One truck maker CEO said the orders were coming from fleets as part of a replacement-plus strategy.
“A portion of that is driven by technology, customers who appreciate the safety systems and the impact that has on their overall costs, but also their ability to attract and retain drivers,” Navistar International Corp. Chairman and CEO Troy Clarke said in its latest earnings call. “These are, I would say, strategic, well thought out, longer term players in the industry. Those are the guys and gals who are still ordering trucks, and hanging in there. Their orders are still in the backlog, and we anticipate delivering those.”
Meanwhile, 18 months ago a customer could get a truck in a matter of six to 10 weeks, Gomez said, then in 2018 it jumped to a little more than a year. Now, a customer can get a truck in September or October.
“People aren’t looking into 2020 like they were into 2019, when it was almost like a gold rush, a frantic rush to get a slot,” Gomez said.
Gomez believes dealer inventory, at least for the truck manufacturers Worldwide represents, is higher than it has been in years, which is probably a good thing for the customer because deals will become available.
Typical inventory levels are 2 to 2.5 months, said Tam, and at the end of April inventory stood at 2.7 months — higher but not alarmingly so. “The caveat is sales have to stay strong.”

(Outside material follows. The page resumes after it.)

Pathway figure: Long Non-Coding RNAs in Oral Submucous Fibrosis: Their Functional Mechanisms and Recent Research Progress
Paper: Long Non-Coding RNAs in Oral Submucous Fibrosis: Their Functional Mechanisms and Recent Research Progress. Yaodong He, et al. J Inflamm Res. 2021;14:5787-5800. PMC8578048, F2
Text mining of the figure suggests these Homo sapiens genes: LINC00974, HOTTIP, GAS5-AS1, SMURF2, H19, COL1A1, ADAMTS9-AS2, PTEN, SMAD4, TRAF1, E2F4, PDK1, PDK2, HIF1A-AS1

Caption: LncRNAs participate in the regulation of oral submucosal fibrosis through multiple signaling pathways. LINC00974 and GAS5-AS1 activate the type I TGF-βR and recruit the receptor-activated Smads, the R-Smads (Smad2/3), which are phosphorylated to form a complex with Smad4. The inhibitory Smads (I-Smads) negatively regulate the Smad activation by competing with Smad2 and Smad3 for binding to the type I TGF-βR. Feedback loops between transcription factors and H19 also regulate the TGF-β induced EMT. Furthermore, Inhibition of ADAMTS9-AS2 and overexpression of HOTTIP involved in the PI3K/Akt signalling pathway could promote fBMFs activation and subsequently induce oral submucosal fibrosis.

At the same time, Gomez said the excess inventory is really going to slow down production and limit the truck makers’ ability to manufacture additional trucks.
“They will have to come up with some unique ways to get a dealership to purchase so they can keep their factories running,” he said.
ACT has forecast for 2019 342,000 units of production levels and sales of 329,000, which adds inventory.
In 2020, ACT called for production of 245,000 and 264,000 in sales.